There was a time when I noticed everything because I was a part of it. Sometimes I can feel it again too, for a split second when I see a raindrop hit the roof outside my bedroom window and come out of myself again to notice that other things exist outside my head. Things exist like streets and people and whisky and blackcurrant and plans. Once I notice I’m feeling the feeling then it’s gone, like déjà vu or the lingering of a gentle sneeze or an optical illusion. I try to catch it sometimes but it always catches up with me when I’m not looking or I’m free for a moment, when I’m walking streets we might have walked once upon a time, when I don’t feel old or finished. When I don’t feel like my best years aren’t ahead of me.
You are the display living rooms in Ikea, perfect and unabashedly so brightly lit. You are me at five years old climbing onto my windowsill watching trains pass on their way to London, my rushing view of what adulthood looked like from inside those snug compartments. And now I sit on those trains going back and forth to nowhere feeling restless and hungry and I take it all for granted because I’m already dull without you. You’re the first book I ever learnt to read and now the more I turn the pages the less I take it in. You’re the first time I looked at an Atlas and realised the world wasn’t just my mother and my house and my cuddly toys. You’re the first gifts I remember getting, back when the contents were even sweeter than the anticipation, when I felt like I deserved something from somebody else just for being me. You’re me not taking care of myself at all because I’m really taking care of myself for once. You’re living and I want to live again.

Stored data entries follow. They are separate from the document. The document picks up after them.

LOC105061437, LOC105058192, LOC105060011, LOC105041266, LOC105053765, LOC105051880, LOC105051951, LOC105041655, LOC105050867, LOC105058821, LOC105052646, LOC105046330, LOC105061042, LOC105056970, LOC105049973, LOC105054006, LOC105053813, LOC105055795, LOC105059751, LOC105054759, LOC105040539, LOC105054337, LOC105041320, LOC105051727, LOC105040881,
LOC105057210, LOC105033773, LOC105055184, LOC105054067, LOC105051065, LOC105033102, LOC105055476, LOC105053532, LOC105035049, LOC105035816, LOC105047476, LOC105053167, LOC105040075, LOC105034784, LOC105038256, LOC105040916, LOC105035222, LOC105052297, LOC105032452, LOC105055583, LOC105037978, LOC105041220, LOC105050544, LOC105033332, LOC105057714,
LOC105038183, LOC105043603, LOC105036015, LOC105047416, LOC105036337, LOC105035434, LOC105041878, LOC105056852, LOC105059835, LOC105053443, LOC105048175, LOC105043473, LOC105053988, LOC105059923, LOC105059867, LOC105044760, LOC105056394, LOC105040016, LOC105060452, LOC105054986, LOC105048412, LOC105034422, LOC105051654, LOC105045331, LOC105047980,
LOC105051642, LOC105043410, LOC105043433, LOC105053179, LOC105050523, LOC105056066, LOC105050343, LOC105059315, LOC105055016, LOC105053184, LOC105036501, LOC105035308, LOC105037545, LOC105052224, LOC105037961, LOC105032647, LOC105046415, LOC105046113, LOC105055480, LOC105032870, LOC105055005, LOC105048397, LOC105033842, LOC105048862, LOC105034688,
LOC105047680, LOC105049650, LOC105043608, LOC105041548, LOC105059037, LOC105039015, LOC105038383, LOC105052970, LOC105032249, LOC105048444, LOC105052551, LOC105037391, LOC105044488, LOC105045395, LOC105041386, LOC105032076, LOC105034438, LOC105044796, LOC105040141, LOC105048422, LOC105048545, LOC105038102, LOC105033883, LOC105044132, LOC105036018,
LOC105055116, LOC105048107, LOC105048594, LOC105041712, LOC105055397, LOC105048091, LOC105041216, LOC105047804, LOC105042567, LOC105047752, LOC105050438, LOC105055837, LOC105045918, LOC105043782, LOC105060585, LOC105034126, LOC105046052, LOC105047588, LOC105052513, LOC105056423, LOC105061199, LOC105048751, LOC105056107, LOC105060196, LOC105040139,
LOC105040703, LOC105057858, LOC105034554, LOC105035114, LOC105037349, LOC105038735, LOC105034237, LOC105039444, LOC105052812, LOC105052800, LOC105032049, LOC105055763, LOC105048707, LOC105060940, LOC105056501, LOC105046650, LOC105036377, TRNAR-CCU, LOC105035132, LOC105043859, LOC105050199, LOC105059029, LOC105033337, LOC105037268, LOC105042540,
LOC105041147, LOC105053839, LOC105043364, LOC105059216, LOC105060942, LOC105039529, LOC105032757, LOC105036935, LOC105041362, LOC105039773, LOC105033227, LOC105044903, LOC105053508, LOC105047032, LOC105044092, LOC105045689, LOC105049918, LOC105041273, LOC105048506, LOC105043187, LOC105050261, LOC105049844, LOC105035988, LOC105059439, LOC105040378
Histidine metabolism in Flavobacterium cheniae DSM 22462
Subsystem of AGORA2 Flavobacterium cheniae DSM 22462, a genome-scale metabolic model of Flavobacterium cheniae DSM 22462, version 2.01. It holds 15 reactions and 13 genes.

1. ATP phosphoribosyltransferase (ATPPRT), EC 2.4.2.17
   ATP + 5-Phospho-alpha-D-ribose 1-diphosphate -> Diphosphate + 1-(5-Phosphoribosyl)-ATP  (cytosol)
   Genes: Flavobacterium_cheniae_DSM_22462__.RAST.CDS.424
   MetaNetX MNXR68424

2. phosphoribosyl-ATP pyrophosphatase (PRATPP), EC 3.6.1.31
   Water + 1-(5-Phosphoribosyl)-ATP -> proton + Diphosphate + 1-(5-Phosphoribosyl)-AMP  (cytosol)
   Genes: Flavobacterium_cheniae_DSM_22462__.RAST.CDS.431 and Flavobacterium_cheniae_DSM_22462__.RAST.CDS.431
   MetaNetX MNXR4426

3. phosphoribosyl-AMP cyclohydrolase (PRAMPC), EC 3.5.4.19
   Water + 1-(5-Phosphoribosyl)-AMP -> 1-(5-Phosphoribosyl)-5-[(5-phosphoribosylamino)methylideneamino]imidazole-4-carboxamide  (cytosol)
   Genes: Flavobacterium_cheniae_DSM_22462__.RAST.CDS.431 and Flavobacterium_cheniae_DSM_22462__.RAST.CDS.431
   MetaNetX MNXR4424

4. 1-(5-phosphoribosyl)-5-[(5-phosphoribosylamino)methylideneamino)imidazole-4-carboxamide isomerase (PRMICI), EC 5.3.1.16
   1-(5-Phosphoribosyl)-5-[(5-phosphoribosylamino)methylideneamino]imidazole-4-carboxamide <-> 5-[(5-phospho-1-deoxyribulos-1-ylamino)methylideneamino]-1-(5-phosphoribosyl)imidazole-4-carboxamide  (cytosol)
   Genes: Flavobacterium_cheniae_DSM_22462__.RAST.CDS.429
   MetaNetX MNXR4439

5. Imidazole-glycerol-3-phosphate synthase (IG3PS), EC 2.4.2.-
   L-glutamine + 5-[(5-phospho-1-deoxyribulos-1-ylamino)methylideneamino]-1-(5-phosphoribosyl)imidazole-4-carboxamide -> 5-Amino-1-(5-Phospho-D-ribosyl)imidazole-4-carboxamide + D-erythro-1-(Imidazol-4-yl)glycerol 3-phosphate + L-glutamate + proton  (cytosol)
   Genes: Flavobacterium_cheniae_DSM_22462__.RAST.CDS.428 and Flavobacterium_cheniae_DSM_22462__.RAST.CDS.430
   MetaNetX MNXR31741

6. imidazoleglycerol-phosphate dehydratase (IGPDH), EC 4.2.1.19
   D-erythro-1-(Imidazol-4-yl)glycerol 3-phosphate -> Water + 3-(Imidazol-4-yl)-2-oxopropyl phosphate  (cytosol)
   Genes: Flavobacterium_cheniae_DSM_22462__.RAST.CDS.427
   MetaNetX MNXR3090

7. Histidinol-phosphate aminotransferase (EC 2.6.1.9) (HSTPTr)
   2-Oxoglutarate + L-Histidinol phosphate <-> L-glutamate + 3-(Imidazol-4-yl)-2-oxopropyl phosphate  (cytosol)
   Genes: unknown gene and Flavobacterium_cheniae_DSM_22462__.RAST.CDS.426
   MetaNetX MNXR31722

8. histidinol-phosphatase (HISTP), EC 3.1.3.15
   Water + L-Histidinol phosphate -> L-Histidinol + hydrogenphosphate  (cytosol)
   Genes: Flavobacterium_cheniae_DSM_22462__.RAST.CDS.427
   MetaNetX MNXR2969

9. L-histidinol:NAD+ oxidoreductase (HISTDOX)
   L-Histidinol + Nicotinamide adenine dinucleotide <-> proton + L-Histidinal + Nicotinamide adenine dinucleotide - reduced  (cytosol)
   Genes: Flavobacterium_cheniae_DSM_22462__.RAST.CDS.425
   MetaNetX MNXR58251

10. L-histidinal:NAD+ oxidoreductase (HISTLOX)
   Water + L-Histidinal + Nicotinamide adenine dinucleotide -> 2 proton + L-histidine + Nicotinamide adenine dinucleotide - reduced  (cytosol)
   Genes: Flavobacterium_cheniae_DSM_22462__.RAST.CDS.425
   MetaNetX MNXR59227

11. Histidase (HISD), EC 4.3.1.3
   L-histidine -> Ammonium + Urocanate  (cytosol)
   Genes: Flavobacterium_cheniae_DSM_22462__.RAST.CDS.309
   MetaNetX MNXR83116

12. Urocanase (URCN), EC 4.2.1.49
   Water + Urocanate -> 4-Imidazolone-5-propanoate  (cytosol)
   Genes: Flavobacterium_cheniae_DSM_22462__.RAST.CDS.2388
   KEGG R02914; MetaNetX MNXR105150

13. Imidazolonepropionase (IZPN), EC 3.5.2.7
   4-Imidazolone-5-propanoate + Water -> N-Formimidoyl-L-glutamate + proton  (cytosol)
   Genes: Flavobacterium_cheniae_DSM_22462__.RAST.CDS.283
   Rhea 23663; KEGG R02288; MetaNetX MNXR100896

14. formimidoylglutamase (FGLU), EC 3.5.3.8
   N-Formimidoyl-L-glutamate + Water + proton -> Formamide + L-glutamate  (cytosol)
   Genes: Flavobacterium_cheniae_DSM_22462__.RAST.CDS.280
   MetaNetX MNXR33152

15. iad[c] amidohydrolase (INHINDH), EC 3.5.1.4
   Water + Indole-3-acetamide -> indole-3-acetate + Ammonium  (cytosol)
   Genes: Flavobacterium_cheniae_DSM_22462__.RAST.CDS.1687
   MetaNetX MNXR81679
LOC101509724 LOC101495110 LOC101497672 LOC101491781 LOC101503165 LOC101502305 LOC101488470 LOC105852472 LOC101501167 LOC101501332 LOC101501477 LOC101503971 LOC105852305 LOC101500721 LOC101501967 LOC101511427 TRNAW-CCA LOC101490264 LOC101514661 LOC101511140 LOC105851080 LOC101510243 LOC101499348 LOC101506125 LOC101505774
LOC101499960 LOC101499585 LOC101503668 LOC101500552 LOC105851834 LOC101490566 LOC101512748 LOC101499148 LOC101497561 LOC101501727 LOC101504195 LOC101512359 LOC101502643 LOC105851373 LOC101490796 LOC101502112 LOC101508109 LOC101492534 LOC101489142 LOC101501398 LOC101505102 LOC101511560 UGT73C15 LOC101500119 LOC101498813
LOC105851447 LOC101507892 LOC101509519 LOC101494269 LOC101488817 LOC101491813 LOC101496448 LOC101502918 LOC101501642 LOC101493555 LOC101497014 LOC101494963 LOC101490714 LOC101514725 LOC101501499 LOC101514653 LOC101507580 LOC101510249 LOC105851302 LOC101505719 LOC101498729 LOC105852061 LOC101496340 UGT73P7 LOC101501464
LOC101503506 LOC101500368 LOC101515381 LOC101504578 LOC101491000 LOC101497046 LOC101500592 LOC101492445 LOC101497565 LOC105851570 LOC101490531 LOC105851200 LOC101499764 LOC101498107 LOC101489275 LOC101515403 LOC101492396 LOC101506080 LOC101493529 LOC101494476 LOC101505329 LOC101500652 LOC101512719 LOC101493146 LOC101515593
LOC101508467 LOC101491206 LOC101496376 LOC101488519 LOC101502138 LOC101491464 LOC101508997 LOC101514541 LOC101506812 LOC101512350 LOC105851481 LOC101490240 LOC101500782 LOC105852542 LOC101504942 LOC101488790 LOC101498649 psbB LOC105851889 LOC101508629 LOC101498907 LOC101500904 LOC101495204 LOC101509441 LOC101515299
LOC105852492 LOC101508931 LOC101508789 LOC101511131 LOC101497570 LOC101513428 LOC105851369 LOC101494467 LOC101489117 LOC101509378 LOC101513525 LOC101495278 LOC105851947 LOC101511540 LOC105851971 LOC101495225 LOC101503563 LOC101509342 LOC101495495 LOC101504233 LOC101493707 LOC101500140 LOC101508088 LOC101499681 LOC101511826
LOC101513662 LOC101514550 LOC101497031 LOC101490863 LOC101509573 LOC101494561 LOC101502434 LOC101514823 LOC101506237 LOC101497182 LOC101506954 LOC105851182 LOC101498958 LOC105852069 LOC101491889 LOC105853099 LOC101508023 LOC105851526 LOC101495861 LOC101503255 LOC101499411 LOC101509620 LOC101507601 LOC101497228 LOC101489540
LOC101506021 LOC101501808 LOC105852161 LOC101509254 LOC101491870 LOC101512847 LOC101512275 LOC101503357 LOC101495228 LOC101495111 LOC101503240 LOC101490128 LOC101506797 LOC101515105 LOC101495286 LOC101504409 LOC105851567 LOC101510316 LOC101505753 LOC101506720 LOC101509232 LOC101492489 LOC101510531 LOC101498751 LOC101512539
LOC101510570 LOC105852730 LOC101510361 LOC101499896 LOC101502380 LOC101504190 LOC101503154 LOC101501099 LOC101503639 LOC101495873 LOC101489794 LOC101506852 LOC101504904 LOC101509114 LOC101508451 LOC101494807 LOC101504481 LOC101503259 LOC105851710 LOC101514612 LOC101491416 LOC101488301 LOC101495096 LOC101504634 LOC101505729
LOC105851606 LOC105852319 LOC105852770 LOC101497266 LOC101509183 LOC101493558 LOC105851134 LOC101514060 LOC101506310 LOC101499200 LOC105851473 LOC101488972 LOC105852564 LOC101509194 LOC101505707 LOC101513571 MPK1 LOC101497441 LOC101502889 LOC101499672 LOC101513733 LOC101505880 LOC101493793 LOC101510654 LOC101498684
[Interactions and regulation (reference wiring, genes placed by orthology)]
- SLC8A1/104466878 [SLC8A] is linked to Sodium cation and Calcium cation (relation type not given).
- Calcium cation is linked to PLCD4/104469026 [PLCD]/104470450 [PLCD] and MCU (relation type not given).
- PLCD4/104469026 [PLCD]/104470450 [PLCD] is linked to ITPR1/ITPR3/104469213 [ITPR2] via D-myo-Inositol 1,4,5-trisphosphate.
- PLCD4/104469026 [PLCD]/104470450 [PLCD] is linked to 104463528 [PRKCA] via Diacylglycerol.
- ITPR1/ITPR3/104469213 [ITPR2] is linked to Calcium cation (relation type not given).
- 104463528 [PRKCA] is linked to Calcium cation (relation type not given).
- CHRM3 group (CHRM3, CHRM5, ADRB2, DRD1, HRH2, HTR4, HTR5A, HTR6, DRD5, 104470099 [ADRB1], 104461664 [HRH2], 104469804 [HTR7], 104471233 [HTR7], 104463911 [ADORA2A], 104467539 [ADORA2B], 104459303 [DRD5], 104467751 [DRD5]) activates GNAL.
- GNAL activates ADCY1 group (ADCY1, ADCY2, ADCY7, ADCY9).
- ADCY1 group is linked to 104469889 [PKA] via 3',5'-Cyclic AMP.
- 104469889 [PKA] inhibits PLN by phosphorylation.
- PLN inhibits 104461326 [ATP2A]/104462232 [ATP2A].
- 104461326 [ATP2A]/104462232 [ATP2A] is linked to Calcium cation (relation type not given).
- 104464972 [ATP2B] is linked to Calcium cation (relation type not given).
- STIM1/STIM2 activates ORAI1/ORAI2.
- ORAI1/ORAI2 is linked to Calcium cation (relation type not given).
- SLN inhibits 104461326 [ATP2A]/104462232 [ATP2A].
- The complex of VDAC1/VDAC2/VDAC3 + 104459346 [PPIF] + 104463451 [SLC25A4S]/104470004 [SLC25A4S] is linked to Calcium cation (relation type not given).
- TNNC1 is linked to Calcium cation (relation type not given).
- CACNA1D/CACNA1S/104469827 [CACNA1C] is linked to Calcium cation (relation type not given).
- CACNA1D/CACNA1S/104469827 [CACNA1C] activates 104467172 [RYR3].
- 104467172 [RYR3] is linked to Calcium cation (relation type not given).
- 104465091 [CACNA1B] is linked to Calcium cation (relation type not given).
- CACNA1G/CACNA1H/104469988 [CACNA1I] is linked to Calcium cation (relation type not given).
- GRIN2B group (GRIN2B, GRIN3A, P2RX1, P2RX4, P2RX5, P2RX7, 104462831 [GRIN1], 104461568 [GRIN2A], 104468453 [P2RX6]) is linked to Calcium cation (relation type not given).
- PHKG1/PHKA1/PHKA2 binds SPATA21 group (SPATA21, CALML3, CALML4, 104465325 [CALM]).
- SPATA21 group activates MYLK/104462897 [MYLK]/104467155 [MYLK], 104468189 [PDE1] and ADCY1.
- SPATA21 group is linked to Calcium cation (relation type not given).
- SPATA21 group binds NOS1/NOS2.
- PPP3R1 group (PPP3R1, 104458276 [PPP3C], 104458724 [PPP3C], 104468870 [PPP3C]) binds SPATA21 group.
- PPP3R1 group activates NFATC1/NFATC2/NFATC3 and TFEB by dephosphorylation.
- CAMK1G group (CAMK1G, CAMK1D, CAMK2D, CAMK4, 104466600 [CAMK2]) binds SPATA21 group.
- PDGFA group (PDGFA, PDGFB, PDGFC, FGF1, FGF20, FGF6, FGF7, FGF3, FGF8, FGF18, FGF16, VEGFA, VEGFC, VEGFD, NGF, HGF, 104471930 [EGF], 104460730 [FGF], 104462853 [FGF], 104464723 [FGF], 104467493 [FGF], 104471291 [FGF], 104463635 [FGF23], 104469338 [GDNF]) activates EGFR group (EGFR, ERBB4, PDGFRA, PDGFRB, FGFR3, FLT4, KDR, MET, RET, 104471371 [FGFR2], 104464465 [FGFR4], 104472166 [FLT1], 104469189 [NTRK3]).
- EGFR group activates PLCG2/104465604 [PLCG1]/104465741 [PLCG1].
- PLCG2/104465604 [PLCG1]/104465741 [PLCG1] is linked to ITPR1/ITPR3/104469213 [ITPR2] via D-myo-Inositol 1,4,5-trisphosphate.
- PLCG2/104465604 [PLCG1]/104465741 [PLCG1] is linked to 104463528 [PRKCA] via Diacylglycerol.
- F2R group (F2R, BDKRB1, BDKRB2, CHRM2, CHRM3, ADRA1A, ADRA1B, ADRA1D, HRH1, HTR2C, HTR2A, AGTR1, GRPR, CCKAR, CXCR4, EDNRA, TACR1, TACR2, TACR3, AVPR1B, OXTR, LHCGR, PTGER3, PTAFR, TRHR, CYSLTR1, CYSLTR2, GRM1, GRM5, 104465557 [HTR2], 104458030 [EDNRB], 104472093 [EDNRB], 104470501 [PTGFR], 104471620 [PTGFR]) activates GNA11/104459178 [GNA14].
- GNA11/104459178 [GNA14] activates PLCB4/PLCB2.
- PLCB4/PLCB2 is linked to ITPR1/ITPR3/104469213 [ITPR2] via D-myo-Inositol 1,4,5-trisphosphate.
- PLCB4/PLCB2 is linked to 104463528 [PRKCA] via Diacylglycerol.
- PLCZ1 is linked to ITPR1/ITPR3/104469213 [ITPR2] via D-myo-Inositol 1,4,5-trisphosphate.
- PLCZ1 is linked to 104463528 [PRKCA] via Diacylglycerol.
- 104458759 [CASQ2] binds the complex of 104468573 [ASPH] + 104467172 [RYR3].
- PTK2B is linked to Calcium cation (relation type not given).
- CD38 is linked to 104467172 [RYR3] via Cyclic ADP-ribose.
- CD38 is linked to ATP and NADH (relation type not given).
- CD38 is linked to TPCN1/TPCN2 via Nicotinic acid adenine dinucleotide phosphate.
- TPCN1/TPCN2 is linked to Calcium cation (relation type not given).
- 1-Phosphatidyl-1D-myo-inositol 3,5-bisphosphate is linked to TPCN1/TPCN2 and MCOLN2/MCOLN3 (relation type not given).
- MCOLN2/MCOLN3 is linked to Calcium cation (relation type not given).
- ITPKA is linked to Calcium cation (relation type not given).

[Genes]
- 104466878: sodium/calcium exchanger 3 [K05849]
- SLC8A1 (104469730): sodium/calcium exchanger 1 [K05849]
- 104464972: plasma membrane calcium-transporting ATPase 4-like [K05850; EC 7.2.2.10]
- CHRM3 (104465085): muscarinic acetylcholine receptor M3 [K04131]
- CHRM5 (104462060): muscarinic acetylcholine receptor M5 [K04133]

You are all the stories in my mind and everything I’ve ever done. You’re the reason I didn’t eat and the reason I eat too much. You’re the reason I’m not even me, because I am so wholly and truly you. The feeling surrounds me for split seconds each day now. It catches in my throat and flutters in my heart. I see life. I see something different. I see the past without the memories and nothing is black and white, it’s pink sunsets and ice cold clear water on my palms. The longer I stay here the longer the feeling will surround me and I’ll know it soon. I’ll know when I’m ready.